BTW, later this week it would be great to create sharable client and server VMs, just as the LLLLS folks should start distributing, but that certainly is for after the meeting.
P.S.: how likely is that meeting to be on time (I need to figure out how to schedule work around this)?
Best Regards, or better Ahoy to the crew of the buffer boat
Sebastian
> On Mar 24, 2019, at 11:30, Dave Taht <dave.taht at gmail.com> wrote:
>
> On Sun, Mar 24, 2019 at 10:30 AM Luca Muscariello
> <luca.muscariello at gmail.com> wrote:
>>
>> We have done something like that a year ago in our team in Cisco
>> for a project that you Dave are aware of but that is out of scope for these lists.
>>
>> It is important to have vantage points in residential and enterprise networks.
>
> It is hard to get dedicated testing points in those networks. However
> providing tools so more volunteers can participate in a larger test
> has always proven worthwhile.
>
>> Cloud to Cloud never goes to transit and the big Clouds have global footprints.

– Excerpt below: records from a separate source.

Organism: Homo sapiens
Source: Harmonizome dataset InterPro Predicted Protein Domain Annotations
Set type: protein domain
Association: protein-protein domain associations by sequence similarity to domain signatures
Measurement: association by computational motif search

Genes (10):
SLC30A10, SLC30A3, SLC30A4, SLC30A6, SLC30A5, SLC30A9, SLC30A8, SLC30A2, SLC30A7, SLC30A1

Gene set: Cation efflux protein
Link: https://www.ebi.ac.uk/interpro/entry/IPR002524
Disease: primary ciliary dyskinesia 30
Species: Xenopus tropicalis
Database: Alliance of Genome Resources disease annotations
Description: A primary ciliary dyskinesia that is characterized by autosomal recessive inheritance with outer dynein arm defect, recurrent upper and lower airway disease, bronchiectasis, nasal blockages, polyps, otitis media, and variable occurence of laterality defects and has material basis in homozygous mutation in the CCDC151 gene on chromosome 19p13.
Identifier: DOID:0110624
Synonyms: CILD30; ODAD3-RELATED CONDITION; primary ciliary dyskinesia 30, with or without situs inversus; primary ciliary dyskinesia 30 without situs inversus
Parent terms: is a primary ciliary dyskinesia
Evidence codes: IEA electronic annotation

Associated genes (1):
- odad3 (outer dynein arm docking complex subunit 3): implicated via orthology, IEA based on ODAD3 (Hsa), Odad3 (Mmu)
Organism: Nakaseomyces glabratus CBS 138
Source: Candida Genome Database phenotype annotations

Genes whose perturbation gives this phenotype (1):
- CBF1 (Cbf1p): repressible, haploid, classical genetics, short spindles PMID:11438645

Phenotype: spindle morphology: abnormal
The size, shape, or appearance of the mitotic or meiotic spindle.
Phenotype: increased left ventricle systolic pressure
Species: Mus musculus
Database: Mouse Genome Informatics, Mammalian Phenotype annotations of single-gene genotypes
Description: increase in the pressure in the left ventricle as the heart contracts and pumps blood into the arteries
Identifier: MP:0003820
Parent terms: is a abnormal heart left ventricle pressure

Genes whose perturbation gives this phenotype (8):
- Slc8a1 (solute carrier family 8 (sodium/calcium exchanger), member 1): Slc8a1<tm1Yin>/Slc8a1<+> PMID:11874986
- Raf1 (Raf1 proto-oncogene, serine/threonine kinase): Raf1<tm1.1Bgn>/Raf1<+> PMID:21339642
- Wrn (Werner syndrome RecQ like helicase): Wrn<tm1Led>/Wrn<tm1Led> PMID:16330174
- Egfr (epidermal growth factor receptor): Egfr<wa2>/Egfr<wa2> PMID:10700187
- Nos3 (nitric oxide synthase 3, endothelial cell): Nos3<tm1Unc>/Nos3<tm1Unc> PMID:15841206
- S100a1 (S100 calcium binding protein A1): S100a1<tm1Jhh>/S100a1<tm1Jhh> PMID:25395393
- Ttn (titin): Ttn<tm1.1Isrd>/Ttn<tm1.1Isrd> PMID:20855473
- Fstl3 (follistatin-like 3): Fstl3<tm1Alsc>/Fstl3<tm1Alsc> PMID:17229845
# dilated crypt of Lieberkuhn

Organism: Mus musculus
Source: Mouse Genome Informatics, Mammalian Phenotype annotations of single-gene genotypes

an expansion in the volume or area of the lumen of one or more of the crypts of Lieberkuhn

Genes whose perturbation gives this phenotype (1):
- Cftr (CF transmembrane conductance regulator): Cftr<tm1Cam>/Cftr<tm1Cam> PMID:7685652; Cftr<tm1Bay>/Cftr<tm1Bay> PMID:7505691; Cftr<tm3Hgu>/Cftr<tm3Hgu> PMID:8605891; 2 more

Identifier: MP:0014230
Synonyms: crypt of Lieberkuhn dilation; dilated crypts of Lieberkuhn
Parent terms: is a abnormal crypts of Lieberkuhn morphology
Organism: Gallus gallus
Source: Gene Ontology annotations
Aspect: biological process
Evidence codes: IEA electronic annotation

Genes annotated directly (1):
- ZIC3 (Zic family member 3): involved in, IEA

GO term: central nervous system segmentation
Division of the central nervous system into a series of semi-repetitive parts or segments.
Identifier: GO:0035283
Parent terms: is a segmentation; part of central nervous system development
AT2G33300, E13L3, AT4G36390, AT1G45015, AT5G26790, CLE45, AT3G21755, AT2G17210, SCL14, AT3G49645, MYB26, IRT3, AT3G48860, AT1G20150, AT5G10070, AT2G35430, AT5G39080, PDLP3, NAC011, AT1G29179, AT3G52870, AT5G53048, CYP79A2, AT1G06320, AT1G05835,
TRM24, SUA, AT3G02770, AT5G48657, AT1G15200, AT5G51360, AT3G11180, AT3G24450, AT1G25988, BIO1, AT5G63180, AT1G71290, AT3G17998, AT2G29920, GRX4, HB32, BLT, AT4G16930, PUR4, AT1G29460, MES14, SMU1, AT1G49640, AT5G58110, AT1G76670,
AT1G29720, EC1.1, ZPR2, AT3G17060, AT5G55055, XBAT32, EXL4, UBC11, NPR4, AT1G21400, hemf2, AT4G32990, AT2G07170, RALFL33, WIP4, RTFL13, AT1G68410, AT5G46190, RCAR3, CHIL, AT3G30705, AT1G76460, CNBT1, TET9, AT4G36197,
AT3G45840, AT3G13740, AT1G15175, MYB63, FD1, AT1G29180, AT5G12920, AT3G22450, AT5G59250, TYRDC, AT3G55350, AT1G06500, ATMAP65-6, AT2G35920, AT3G58940, U3B, AT2G18570, GDH1, AT1G66820, AT2G47844, MKK8, ATMAK3, PUM12, AT1G69480, AT3G05950,
ATSAC1, AT3G61400, ChiC, AT1G10770, AT3G50720, AT1G05040, CYP82C4, PHT1;8, AT1G71280, Tic32-IVa, AT4G28440, PSP, HIPP27, AT2G27580, AT4G30390, AT5G13720, TCL1, AT2G33051, AT3G07185, CSLG2, AT4G35720, AT3G10190, AT3G01400, PSAO, AT2G25270,
ATU2AF35A, PRA1.A3, AT1G15160, AT2G32360, AT4G28010, AT-HSFA5, ELO3, REF4, GLYI8, MYB16, CLE7, AT1G68420, AT4G32910, AT5G41140, AT5G49555, AT1G69470, AT3G25130, AT3G62580, CYP705A6, AT3G61320, AT5G37460, AT3G57250, Cpn60beta3, AT5G63040, RLP24,
IQD16, AT2G06025, AT2G38600, AT4G03827, AT5G65687, VPS54, CYP71B10, AT3G11395, AT5G06210, AT3G46490, AT4G38405, AT1G29951, AT1G75960, SPDS1, AT4G24950, AT5G60805, NAP57, MIR400, SRF3, AT1G29740, AT5G23410, KNATM, AT5G17670, AT3G52170, AT5G47570,
AT2G41945, AT2G22426, CFM3A, MAN7, AT3G46585, HEME1, AT2G35750, LEW1, AMT1;2, MTHFR1, COL1, AT2G41480, AT1G15350, TBL27, AT2G32820, BBM, AT2G37810, AT1G64450, AT3G06220, U1A, ALDH10A8, AT2G23680, AT4G27870, AT5G36925, MIR166f,
AT3G15570, GLR3.6, BGLU28, AT3G25240, RPL34, GATA6, AT2G38510, RAB8C, IAA8, AT2G22230, PM-ANT, AT5G45200, ATP3, AT4G08267, AT5G56850, AT1G11270, AGP17, AT5G09830, AT5G12970, DI19, AT1G79620, AT5G22430, AT3G44830, AT4G02250, AT4G37090,
AT1G65030, AT3G17365, AT2G23950, AT1G18680, AT3G58700, AT1G13160, AT4G36195, BRX-LIKE3, AT5G24190, AT4G21260, RAB18, AT1G02070, ABF3, AT3G52530, AT5G29044, RECQI1, HCA2, AT3G58420, AT5G52950, PRA1.C, FUS9, AT3G09032, PRX52, AT2G40590, AT3G04970,
MSRB4, AT1G79529, AT3G50010, SOFL1, AT2G20760, PAP17, AT-HF, AT1G21560, AT3G26235, AT4G18680, AT5G18790, AT3G57420, CP29, AT5G40910, TPS10, AT4G28820, AT2G40640, AT3G58960, AT2G14060, RAD52-2, AT2G27480, EXPA2, LAP1, AT4G15930, AT3G21475,
AT1G25420, LrgB, AT5G03350, AT5G60820, GSTU20, SNRK2.5, AT3G04660, AtSPO22, CIP7, IPK2a, AT1G53450, CaS, MES4, AT2G43990, AT1G20580, scpl41, AT3G28750, AT1G44941, BCA5, AT4G35150, PIN7, AT3G58690, AT5G03620, AT1G19960, AT3G54760,
AT4G01915, DEP, XRCC3, AT1G03340, AT1G52780, NOA1, AT1G21670, AT3G21320, 3BETAHSD/D1, AT3G21290, BRL1, AT1G63140, CYP71B17, DPE2, AT5G59990, AT3G25490, AT3G61755, AT3G42150, AT4G36370, AT1G05910, AT1G78890, MIR172a, DBE1, AT3G46610, AT1G78820,
AT5G24735, CSLE1, AT4G23493, PDIL5-4, AT1G80040, AT1G79540, AT1G79075, emb1692, AT3G22470, AT1G26640, BGAL3, AT1G73580, AT3G10180, GATA11, AT1G53785, AT5G53895, PHT3;3, AT3G18360, AT5G14520, TOM40, APD1, EIF3E, AT2G40240, AT3G28958, AT1G29850,
HRD, RALFL21, AT1G59970, AT1G15260, AT3G24518, AT5G49760, AT4G14342, KAC1, ENODL3, AT3G06125, AT5G35050, AT1G74250, AT2G18910, AT5G49990, BAG4, AT1G12050, HVA22C, NAC024, CYP86C1, DI21, IRX12, Fes1C, AT1G16320, AT4G16140, ABCI13,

>> So you can traverse the planet inside the Cloud WAN (100% bit consistency) and then traverse a safe peering
>> point where the adjacency has been well set (or not).
>
> cloud to cloud should be interesting.
>
> Anyway, the first sce enabled version of cake for public testing is
> now up at cake-sce-de.teklibre.net. (dns still propigating) It is rate
> limited to 40Mbits and thus with 10 flows going, self congests and
> thus marks with both SCE and CE. Inititial tests across our cloudy
> backbone have been good, no reordering, no drops, while SCE marking
> like crazy. The needed code to setup your own server is in my github
> sch_cake and tc-adv repos.
>
> We hope to roll that out over linode, google cloud, and aws over the
> coming days.
>
> A typical test right now, looks like this:
>
> # server side install if you want to set up your own test server
> # after an:
>
> apt-get install flent netperf irtt build-essential flex bison
> git clone https://github.com/dtaht/sch_cake
> git clone https://github.com/dtaht/tc-adv
> git clone https://github.com/dtaht/fq_codel_fast
> git clone https://github.com/dtaht/fq_codel_fast
> git clone https://github.com/tohojo/sqm-scripts
>
> for i in sch_cake tc-adv fq_codel_fast sqm-scripts
> do
> cd $i; make; make install; cd ..
> done
>
> tc qdisc replace dev eth0 root cake sce bandwidth 40mbit
>
> # Client side test
>
> tcpdump -i eth0 -s 128 -w mylocationinfo.cap
> flent -H cake-sce-de.teklibre.net -l 20 -t my_location_info
> --te=download_streams tcp_ndown
> killall tcpdump
>
> Go looking at the cap for sack, drops, reorders, and the sce bit being excerted.
>
> (flent's --socket-stats option got broken in a recent tc release which
> we need to fix for that and qdisc stats)
>
> if you are running your own server, you can now also see the
> sce marking rate via:
>
> tc -s qdisc show dev eth0
>
> qdisc cake 8002: root refcnt 2 bandwidth 40Mbit diffserv3
> triple-isolate nonat nowash no-ack-filter split-gso rtt 100.0ms raw
> overhead 0 sce
>
> Sent 37542361 bytes 25522 pkt (dropped 0, overlimits 30923 requeues 0)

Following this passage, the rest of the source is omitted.